**Study material**
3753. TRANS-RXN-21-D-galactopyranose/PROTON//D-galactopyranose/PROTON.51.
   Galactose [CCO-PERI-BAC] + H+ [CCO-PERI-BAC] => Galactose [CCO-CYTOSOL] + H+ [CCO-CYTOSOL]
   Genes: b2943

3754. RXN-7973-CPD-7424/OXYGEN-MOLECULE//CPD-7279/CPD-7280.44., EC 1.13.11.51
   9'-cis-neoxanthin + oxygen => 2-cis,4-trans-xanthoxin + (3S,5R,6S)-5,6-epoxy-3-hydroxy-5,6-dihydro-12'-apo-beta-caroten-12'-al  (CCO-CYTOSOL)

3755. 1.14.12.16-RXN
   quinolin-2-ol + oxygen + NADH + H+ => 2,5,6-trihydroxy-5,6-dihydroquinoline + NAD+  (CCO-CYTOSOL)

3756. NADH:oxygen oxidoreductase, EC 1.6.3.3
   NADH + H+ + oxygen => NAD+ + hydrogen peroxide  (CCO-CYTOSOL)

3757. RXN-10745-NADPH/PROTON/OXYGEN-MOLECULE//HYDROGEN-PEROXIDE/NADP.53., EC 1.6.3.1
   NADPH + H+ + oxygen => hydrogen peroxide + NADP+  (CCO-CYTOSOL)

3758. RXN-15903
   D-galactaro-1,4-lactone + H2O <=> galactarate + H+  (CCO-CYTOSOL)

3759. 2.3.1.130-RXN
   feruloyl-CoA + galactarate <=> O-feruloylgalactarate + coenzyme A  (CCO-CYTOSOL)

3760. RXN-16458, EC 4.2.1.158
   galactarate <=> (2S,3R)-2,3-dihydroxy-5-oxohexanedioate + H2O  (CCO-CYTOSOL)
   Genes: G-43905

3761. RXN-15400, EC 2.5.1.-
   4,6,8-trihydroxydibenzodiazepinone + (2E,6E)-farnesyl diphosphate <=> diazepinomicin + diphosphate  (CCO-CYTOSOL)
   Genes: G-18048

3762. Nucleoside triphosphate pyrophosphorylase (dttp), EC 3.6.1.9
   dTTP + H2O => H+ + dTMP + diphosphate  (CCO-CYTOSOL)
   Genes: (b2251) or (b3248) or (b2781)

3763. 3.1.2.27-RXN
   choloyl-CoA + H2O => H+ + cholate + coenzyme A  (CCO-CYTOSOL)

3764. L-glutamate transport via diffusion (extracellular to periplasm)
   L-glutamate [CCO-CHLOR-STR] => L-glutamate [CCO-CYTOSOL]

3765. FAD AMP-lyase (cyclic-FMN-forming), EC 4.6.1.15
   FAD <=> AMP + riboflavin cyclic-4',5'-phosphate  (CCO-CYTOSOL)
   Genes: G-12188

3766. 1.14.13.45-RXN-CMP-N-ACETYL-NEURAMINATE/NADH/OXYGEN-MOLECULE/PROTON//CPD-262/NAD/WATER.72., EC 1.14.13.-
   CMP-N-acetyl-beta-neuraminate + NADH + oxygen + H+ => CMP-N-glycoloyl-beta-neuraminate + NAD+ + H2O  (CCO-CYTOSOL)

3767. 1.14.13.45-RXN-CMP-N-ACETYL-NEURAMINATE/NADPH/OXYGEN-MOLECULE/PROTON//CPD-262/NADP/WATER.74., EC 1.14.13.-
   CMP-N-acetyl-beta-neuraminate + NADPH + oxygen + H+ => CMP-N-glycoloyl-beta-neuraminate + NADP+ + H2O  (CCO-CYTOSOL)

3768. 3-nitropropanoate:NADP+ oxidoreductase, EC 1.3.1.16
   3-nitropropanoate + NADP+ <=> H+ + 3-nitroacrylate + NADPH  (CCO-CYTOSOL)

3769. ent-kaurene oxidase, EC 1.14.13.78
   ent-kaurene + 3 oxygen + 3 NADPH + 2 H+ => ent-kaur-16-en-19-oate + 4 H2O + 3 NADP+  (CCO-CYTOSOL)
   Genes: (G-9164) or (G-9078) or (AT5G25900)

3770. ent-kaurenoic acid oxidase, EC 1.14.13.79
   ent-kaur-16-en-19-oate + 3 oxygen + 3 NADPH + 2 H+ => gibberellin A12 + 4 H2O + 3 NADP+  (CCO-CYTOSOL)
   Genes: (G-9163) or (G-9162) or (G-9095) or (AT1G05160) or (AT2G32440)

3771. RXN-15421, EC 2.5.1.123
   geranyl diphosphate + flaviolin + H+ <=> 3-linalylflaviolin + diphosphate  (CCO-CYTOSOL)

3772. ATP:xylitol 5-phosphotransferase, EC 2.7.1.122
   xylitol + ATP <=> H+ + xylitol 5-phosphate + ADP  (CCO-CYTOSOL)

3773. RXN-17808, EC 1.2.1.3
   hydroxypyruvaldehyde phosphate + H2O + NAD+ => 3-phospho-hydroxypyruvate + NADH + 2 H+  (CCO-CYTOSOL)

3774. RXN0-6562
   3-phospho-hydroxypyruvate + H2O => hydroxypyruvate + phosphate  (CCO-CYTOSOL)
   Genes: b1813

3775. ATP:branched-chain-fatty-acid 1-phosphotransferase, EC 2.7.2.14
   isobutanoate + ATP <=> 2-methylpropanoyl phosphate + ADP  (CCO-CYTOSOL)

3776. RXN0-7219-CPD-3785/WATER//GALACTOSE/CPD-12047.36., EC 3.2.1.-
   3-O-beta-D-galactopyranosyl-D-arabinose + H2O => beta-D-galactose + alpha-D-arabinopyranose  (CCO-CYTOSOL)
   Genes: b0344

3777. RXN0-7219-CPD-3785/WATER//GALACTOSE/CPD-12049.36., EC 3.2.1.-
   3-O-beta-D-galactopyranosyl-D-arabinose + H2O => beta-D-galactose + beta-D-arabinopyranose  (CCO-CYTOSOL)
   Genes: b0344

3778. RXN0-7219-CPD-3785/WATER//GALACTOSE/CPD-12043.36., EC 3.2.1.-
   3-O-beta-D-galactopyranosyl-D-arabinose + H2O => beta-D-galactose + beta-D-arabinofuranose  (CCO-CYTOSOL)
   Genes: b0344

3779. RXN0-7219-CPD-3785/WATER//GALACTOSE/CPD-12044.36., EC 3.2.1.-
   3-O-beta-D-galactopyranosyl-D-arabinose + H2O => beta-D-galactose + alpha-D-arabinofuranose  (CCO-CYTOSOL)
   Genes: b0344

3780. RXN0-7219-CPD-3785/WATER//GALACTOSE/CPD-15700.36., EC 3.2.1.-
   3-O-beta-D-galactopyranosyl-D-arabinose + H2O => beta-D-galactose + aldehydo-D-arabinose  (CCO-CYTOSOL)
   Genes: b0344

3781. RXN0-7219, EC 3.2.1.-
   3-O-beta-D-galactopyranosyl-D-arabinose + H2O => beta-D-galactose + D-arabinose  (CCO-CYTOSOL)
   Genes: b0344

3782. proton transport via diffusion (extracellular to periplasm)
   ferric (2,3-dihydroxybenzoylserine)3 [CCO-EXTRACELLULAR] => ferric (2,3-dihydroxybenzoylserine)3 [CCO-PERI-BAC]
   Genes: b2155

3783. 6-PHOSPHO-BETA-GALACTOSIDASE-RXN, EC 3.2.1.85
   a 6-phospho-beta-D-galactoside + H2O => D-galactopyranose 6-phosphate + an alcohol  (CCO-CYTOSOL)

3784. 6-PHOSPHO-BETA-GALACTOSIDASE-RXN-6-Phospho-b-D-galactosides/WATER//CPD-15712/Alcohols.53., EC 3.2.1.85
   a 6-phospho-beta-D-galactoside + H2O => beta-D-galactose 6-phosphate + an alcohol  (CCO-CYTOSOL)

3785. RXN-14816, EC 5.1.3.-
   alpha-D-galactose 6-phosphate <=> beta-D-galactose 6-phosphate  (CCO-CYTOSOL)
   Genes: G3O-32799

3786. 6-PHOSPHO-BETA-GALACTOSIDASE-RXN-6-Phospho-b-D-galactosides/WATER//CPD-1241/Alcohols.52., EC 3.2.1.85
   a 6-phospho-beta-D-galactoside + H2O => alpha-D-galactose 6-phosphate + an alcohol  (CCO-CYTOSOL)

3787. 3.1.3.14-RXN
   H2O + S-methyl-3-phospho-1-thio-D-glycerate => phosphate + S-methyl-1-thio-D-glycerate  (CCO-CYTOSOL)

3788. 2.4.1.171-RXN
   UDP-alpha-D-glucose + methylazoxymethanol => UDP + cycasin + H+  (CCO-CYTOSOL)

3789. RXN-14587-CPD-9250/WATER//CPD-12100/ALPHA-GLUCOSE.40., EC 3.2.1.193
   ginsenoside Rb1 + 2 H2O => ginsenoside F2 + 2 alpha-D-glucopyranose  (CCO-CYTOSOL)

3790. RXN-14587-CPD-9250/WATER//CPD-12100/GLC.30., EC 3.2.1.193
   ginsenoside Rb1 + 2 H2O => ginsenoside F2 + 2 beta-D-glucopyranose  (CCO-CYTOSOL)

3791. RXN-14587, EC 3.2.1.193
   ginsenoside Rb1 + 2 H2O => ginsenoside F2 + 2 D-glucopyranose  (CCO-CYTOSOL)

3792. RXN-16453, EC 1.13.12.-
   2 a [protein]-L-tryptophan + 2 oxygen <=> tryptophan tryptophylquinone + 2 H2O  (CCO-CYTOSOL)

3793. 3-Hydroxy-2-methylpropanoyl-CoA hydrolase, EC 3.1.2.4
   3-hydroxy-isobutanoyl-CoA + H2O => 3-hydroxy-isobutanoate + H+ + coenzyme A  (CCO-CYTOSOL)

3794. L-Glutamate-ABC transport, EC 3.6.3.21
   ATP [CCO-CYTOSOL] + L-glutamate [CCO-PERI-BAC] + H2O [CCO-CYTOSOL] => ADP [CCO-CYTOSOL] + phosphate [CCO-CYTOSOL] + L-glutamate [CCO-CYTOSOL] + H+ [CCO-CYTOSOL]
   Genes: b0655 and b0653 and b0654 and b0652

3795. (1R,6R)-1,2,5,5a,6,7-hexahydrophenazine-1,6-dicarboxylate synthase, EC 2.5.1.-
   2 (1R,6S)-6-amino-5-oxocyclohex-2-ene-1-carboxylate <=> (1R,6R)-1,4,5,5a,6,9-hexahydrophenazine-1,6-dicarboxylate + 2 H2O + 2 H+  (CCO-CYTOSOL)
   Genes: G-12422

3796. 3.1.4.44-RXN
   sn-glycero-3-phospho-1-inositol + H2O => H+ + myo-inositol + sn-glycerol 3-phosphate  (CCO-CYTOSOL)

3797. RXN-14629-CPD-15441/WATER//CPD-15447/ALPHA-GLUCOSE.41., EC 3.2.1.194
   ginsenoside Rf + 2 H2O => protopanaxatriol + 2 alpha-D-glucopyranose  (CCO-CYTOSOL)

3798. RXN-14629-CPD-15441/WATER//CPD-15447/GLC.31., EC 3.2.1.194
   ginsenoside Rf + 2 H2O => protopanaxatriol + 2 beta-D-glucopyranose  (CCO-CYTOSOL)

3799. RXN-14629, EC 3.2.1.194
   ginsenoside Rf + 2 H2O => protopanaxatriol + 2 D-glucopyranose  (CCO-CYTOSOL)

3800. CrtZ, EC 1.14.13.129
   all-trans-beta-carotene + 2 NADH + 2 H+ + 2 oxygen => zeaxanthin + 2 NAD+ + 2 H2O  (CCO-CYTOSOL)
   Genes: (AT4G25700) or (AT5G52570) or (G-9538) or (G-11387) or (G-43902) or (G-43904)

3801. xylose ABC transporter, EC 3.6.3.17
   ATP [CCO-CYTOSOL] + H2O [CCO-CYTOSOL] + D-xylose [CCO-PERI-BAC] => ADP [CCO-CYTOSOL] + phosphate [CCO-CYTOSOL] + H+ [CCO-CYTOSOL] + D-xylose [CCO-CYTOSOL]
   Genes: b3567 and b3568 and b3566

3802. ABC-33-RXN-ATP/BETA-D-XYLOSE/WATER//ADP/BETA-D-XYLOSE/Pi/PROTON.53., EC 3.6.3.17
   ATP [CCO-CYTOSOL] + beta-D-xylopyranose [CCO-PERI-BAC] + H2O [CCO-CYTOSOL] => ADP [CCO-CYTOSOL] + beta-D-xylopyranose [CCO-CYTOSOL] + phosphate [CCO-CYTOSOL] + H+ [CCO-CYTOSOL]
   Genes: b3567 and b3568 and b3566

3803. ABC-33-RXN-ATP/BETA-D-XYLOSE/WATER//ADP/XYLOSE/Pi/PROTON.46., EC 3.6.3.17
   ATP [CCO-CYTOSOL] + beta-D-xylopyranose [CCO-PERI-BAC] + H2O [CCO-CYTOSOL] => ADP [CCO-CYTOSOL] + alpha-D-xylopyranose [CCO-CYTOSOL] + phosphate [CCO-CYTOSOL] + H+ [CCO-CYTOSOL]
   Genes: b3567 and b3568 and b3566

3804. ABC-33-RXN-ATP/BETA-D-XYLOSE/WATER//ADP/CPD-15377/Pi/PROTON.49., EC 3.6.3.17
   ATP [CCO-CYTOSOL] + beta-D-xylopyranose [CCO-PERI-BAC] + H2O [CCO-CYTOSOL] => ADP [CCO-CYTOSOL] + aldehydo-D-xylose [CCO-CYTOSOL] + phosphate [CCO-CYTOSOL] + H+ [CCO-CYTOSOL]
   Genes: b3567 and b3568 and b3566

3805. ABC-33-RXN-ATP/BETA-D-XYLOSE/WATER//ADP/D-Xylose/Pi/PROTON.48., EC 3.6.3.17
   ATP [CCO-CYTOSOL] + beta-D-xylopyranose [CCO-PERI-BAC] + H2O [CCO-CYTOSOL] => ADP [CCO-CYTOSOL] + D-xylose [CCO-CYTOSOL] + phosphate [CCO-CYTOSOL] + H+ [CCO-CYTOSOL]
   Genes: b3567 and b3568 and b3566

**Requirement**
The lines above from the one with "Genes: G-12188" through the one with "CMP-N-acetyl-beta-neuraminate + NADH" are to be duplicated exactly, ends included, with nothing added.

**Exercise response**
   Genes: G-12188

3766. 1.14.13.45-RXN-CMP-N-ACETYL-NEURAMINATE/NADH/OXYGEN-MOLECULE/PROTON//CPD-262/NAD/WATER.72., EC 1.14.13.-
   CMP-N-acetyl-beta-neuraminate + NADH + oxygen + H+ => CMP-N-glycoloyl-beta-neuraminate + NAD+ + H2O  (CCO-CYTOSOL)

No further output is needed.